Effects of pharmacologic modification of histone-associated proteins identified by CoGAPS gene-expression analysis on ADCC sensitivity. A, Western blot of PCAF (KAT2B) in ADCCS1 and ADCCR1 cells. ADCCS1 and ADCCR1 cells post 33 challenges passaged for 3–4 times were used. Densitometry values of expression relative to GAPDH indicated below. B, Specific lysis of ADCCS1 (blue) and ADCCR1 (red) measured by ADCC assay at 4 hours when pretreated with increasing concentrations of histone acetyl transferase inhibitor (HATi) C646 for 2 hours. C, Specific lysis of ADCCS1 (blue) and ADCCR1 (red) measured by ADCC assay at 4 hours when pretreated with increasing concentrations of DNMT (DNMTi), pan-HDAC (pan-HDACi), and histone demethylase inhibitors.

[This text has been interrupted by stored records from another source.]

IscR regulon
Shewanella loihica PV-4, RegPrecise 3

Biological process: Iron-sulfur cluster biogenesis
Effector: Iron-sulfur cluster redox state
Regulator family: Rrf2
Regulator locus tag: Shew_2318
Regulog: IscR - Shewanellaceae
Regulator type: Transcription factor
Regulation mode: repressor
Size: 11 genes in 5 operons
Method: comparative genomics reconstruction; positions are relative to the first gene's start codon

Regulated operons:
Operon iscR-iscS-iscU-iscA-hscB-hscA-fdx
  Sites: ATACCTGACTAATCTGCTAGGTTTT at -90 (score 5.1); ATACTTGACTAAAACAGTCAAGTAT at -65 (score 6.4)
  iscR (Shew_2318): Iron-sulfur cluster regulator IscR
  iscS (Shew_2317): Cysteine desulfurase (EC 2.8.1.7), IscS subfamily
  iscU (Shew_2316): Iron-sulfur cluster assembly scaffold protein IscU
  iscA (Shew_2315): Iron binding protein IscA for iron-sulfur cluster assembly
  hscB (Shew_2314): Chaperone protein HscB
  hscA (Shew_2313): Chaperone protein HscA
  fdx (Shew_2312): ferredoxin, 2Fe-2S type, ISC system
Operon nfuA
  Site: AATTCTTACTAAATCACTCGGGTTT at -46 (score 4.5)
  nfuA (Shew_0106): NfuA Fe-S protein maturation
Operon erpA
  Site: TTACTTGAACAAAATAGTCAGGTAT at -64 (score 5.8)
  erpA (Shew_1017): ErpA, essential respiratory protein A / probable iron binding protein from the HesB_IscA_SufA family
Operon dnrN
  Site: AATCCCGAGTAAAACACTCAAGTTT at -99 (score 5.1)
  dnrN (Shew_0328): Nitric oxide-dependent regulator DnrN or NorA
Operon ygbA
  Site: ATAACCCAGTAAAGAAGTCAGATAT at -28 (score 4.8)
  ygbA (Shew_0259): hypothetical protein involved in nitrosative stress
A glycan

## Properties
- Mass: 541.5 (Ser/Thr)
- Composition: (Gal)1 (Galf)1 (GlcNAc3Me)1 (Ser/Thr)1

Name of this glycan: (Gal)1 (Galf)1 (GlcNAc3Me)1 (Ser/Thr)1
KEGG glycan G08020

## Cross-references
- CCSD
- GlyTouCan: G81654IJ
- JCGGDB: JCGG-STR001034
Subunit: MAPT
Organism: Homo sapiens

Complexes listed under this subunit:
1. MAPT x2 [PDB; PDB:7qkh, PDB:8bgv, PDB:8q9d, PDB:8qcp, PDB:9gg6, PDB:8q8d, PDB:8q9o, PDB:9r2f]
TCF19 (transcription factor 19)
Homo sapiens, TRRUST v2

Content: regulatory links found by sentence-based text mining and checked by hand

Repressed targets (1):
- CCNE1 (cyclin E1): PMID 15051733
   enzyme: UTP:glucose-1-phosphate uridylyltransferase, encoded by AT5G52560; evidence: PMID 16757173, 19509290. Note: USP is a UDP-sugar pyrophosphorylase with a broad substrate specificity [PMID 16757173, 17341835]. Therefore it is likely to participate in several related nucleotide sugar salvage pathways. It may also contribute to the de novo biosynthesis of UDP-GlcA via the UDP-α-D-glucuronate biosynthesis (from myo-inositol) pathway [PMID 16757173]. In one study, it was shown to have a preference for α-D-glucuronate 1-phosphate in the forward direction and UDP-α-D-glucuronate in the reverse direction in vitro. The enzyme also had a strict preference for UTP as a nucleotide donor and required Mn2+ or Mg2+ but did not function with Ca2+ [PMID 16757173]. There is some disagreement about whether the enzyme acts on β-L-arabinose 1-phosphate and α-D-xylose 1-phosphate at physiologically relevant levels [PMID 16757173, 17341835]. There was also no direct characterization of the ability of USP to act on α-D-galacturonate 1-phosphate (GalA-1-P), however, if purified recombinant USP is added to a reaction mixture containing the products of GalAK, including GalA-1-P, then UDP-α-D-galacturonate is formed [PMID 19509290]. Expression analysis indicates that USP transcripts are present in Arabidopsis seedlings, rosettes, and inflorescences and UDP-glucuronate pyrophosphorylase activity can also be detected in these organs and tissues although it cannot be conclusively attributed to USP [PMID 16757173].
   enzyme: ADP:glucose-1-phosphate adenylyltransferase, encoded by AT5G18200; evidence: PMID 16519510
   enzyme: glucose-1-phosphate uridylyltransferase, encoded by AT2G35020; evidence: PMID 20557289. Note: UDP-N-acetylglucosamine (UDP-GlcNAc) is an essential precursor for glycoprotein and glycolipid biosynthesis in plants and it can also serve as a regulatory modification on signaling proteins. This enzyme, GlcNAc1pUT2, is capable of synthesizing UDP-N-acetyl-α-D-glucosamine (UDP-GlcNAc) from UTP and N-acetyl-α-D-glucosamine 1-phosphate in vitro [PMID 20557289]. It can also catalyze the reverse reaction using UDP-GlcNAc and the less common 4-epimer, UDP-N-acetyl-D-galactosamine (UDP-GalNAc) [PMID 20557289]. In addition, unlike the related protein GlcNAc1pUT1, this enzyme can also act on α-D-glucopyranose 1-phosphate.
   enzyme: UTP-monosaccharide-1-phosphate uridylyltransferase, encoded by AT3G56040, AT5G17310
3. β-D-fructofuranose 6-phosphate <=> α-D-glucose 6-phosphate (EC 5.3.1.9)
   enzyme: glucose-6-phosphate isomerase, encoded by AT5G42740
   enzyme: phosphoglucose isomerase, encoded by PGI1 (AT4G24620); evidence: PMID 10806248. Note: An Arabidopsis mutant (pgi1-1) with a missense mutation of the PGI1 gene has a reduced plastidic phosphoglucose isomerase (PGI) activity representing only 6.5% of that of the wild-type [PMID 10806248]. The mutant is deficient in starch synthesis.
4. D-glucopyranose 6-phosphate <=> α-D-glucopyranose 1-phosphate (EC 5.4.2.2)
   enzyme: phosphoglucomutase, encoded by PGM (AT5G51820)
   enzyme: phosphoglucomutase (alpha-D-glucose-1,6-bisphosphate-dependent), encoded by AT5G17530, AT1G23190, AT1G70820, AT1G70730
[125I]PYY (pig)
Type: peptide

Targets:
- Y1 receptor [NPY1R] (agonist, full agonist; pKd 10.2; human; PMID 16097949)
- Y1 receptor [NPY1R] (agonist, full agonist; pKd 9.1; human; PMID 1317848)
- Y4 receptor [NPY4R] (agonist, full agonist; pKd 9.8; human; PMID 7493937)
Relations of Homo sapiens ZNF702P in Comparative Toxicogenomics Database, through Pathway Commons
Pathway Commons computed the links between genes from records about chemicals. Many just mean that two genes share a chemical or a treatment in the cited papers.

ZNF702P is affected by 4,4'-sulfonyldiphenol [PMID 31601247]; 5-aza-2'-deoxycytidine [PMID 23300844]; CGP 52608 [PMID 28238834]; N-methyl-4-phenylpyridinium [PMID 24810058]; Vincristine [PMID 23649840]; aristolochic acid A [PMID 33212167]; benzo[a]pyrene [PMID 27901495]; benzo[e]pyrene [PMID 30157460]; cisplatin [PMID 23300844]; cytarabine [PMID 21198554]; fonofos [PMID 22847954]; methapyrilene [PMID 30157460]; methylmercury chloride [PMID 23179753, 27188386, 28001369]; nickel sulfate [PMID 22714537]; parathion [PMID 22847954]; potassium chromate [PMID 22714537]; sodium arsenite [PMID 34032870]; sunitinib [PMID 31533062]; terbufos [PMID 22847954]; trichostatin A [PMID 24935251]; triclosan [PMID 30510588]; valproic acid [PMID 23179753, 24935251]; vorinostat [PMID 27188386].
ZNF702P is in a complex with RORA.
# Proto-oncogene tyrosine-protein kinase Src SRC (Proto-oncogene tyrosine-protein kinase Src, SRC, UniProt P12931)

Organism: Homo sapiens
EC: 2.7.10.2

## Reactions it takes part in
cAMP-dependent protein kinase catalytic subunit alpha  PRKACA => Proto-oncogene tyrosine-protein kinase Src SRC
Proto-oncogene tyrosine-protein kinase Src SRC => hypoxia-inducible factor-1α

## Regulation
Proto-oncogene tyrosine-protein kinase Src SRC inhibits (-) Caspase-3

## Function
ATP + a [protein]-L-tyrosine = ADP + a [protein]-L-tyrosine phosphate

NK cell activation and conjugation to EGFR⁺ target cells under ADCC conditions. A, Representative dot plots of NK activation measured by flow cytometry analysis using CD107α (APC) and GFP⁺ NK92-CD16V cells at a 1:1 E:T for 2 hours as described in Materials and Methods. ADCCS1 (top row) and ADCCR1 cells (bottom row) were incubated with NK92-CD16V cells in the absence (middle) or presence of cetuximab (1 μg/mL; right) for 2 hours. B, ELISA measuring IFNγ levels in the media of ADCCS1 (blue bars) and ADCCR1 (red bars) 4 hours after exposure to ADCC conditions (cetuximab [1 μg/mL] plus NK92-CD16V cells) at E:T ratios of 0–4:1 and NK92-CD16V cells in the absence of cetuximab. C, Western blot analysis of granzyme B and perforin protein expression in target cells 2 hours after exposure to T (media control), Ab (cetuximab only at 1 μg/mL), NK (NK92-CD16V cells only at 1:1 E:T), and ADCC (NK92-CD16V cells at 1:1 E:T plus 1 μg/mL cetuximab). D, Percentage of NK cells conjugated to target was measured by a multiwell conjugation assay as described in Materials and Methods. ADCCS1 (blue) and ADCCR1 (red) were incubated with NK92-CD16V cells at a 1:1 E:T ratio in the absence (NK, checkered bar) or in the presence of cetuximab (1 μg/mL; ADCC, solid bar) for 2 hours. *, P < 0.05 by two-tailed t test.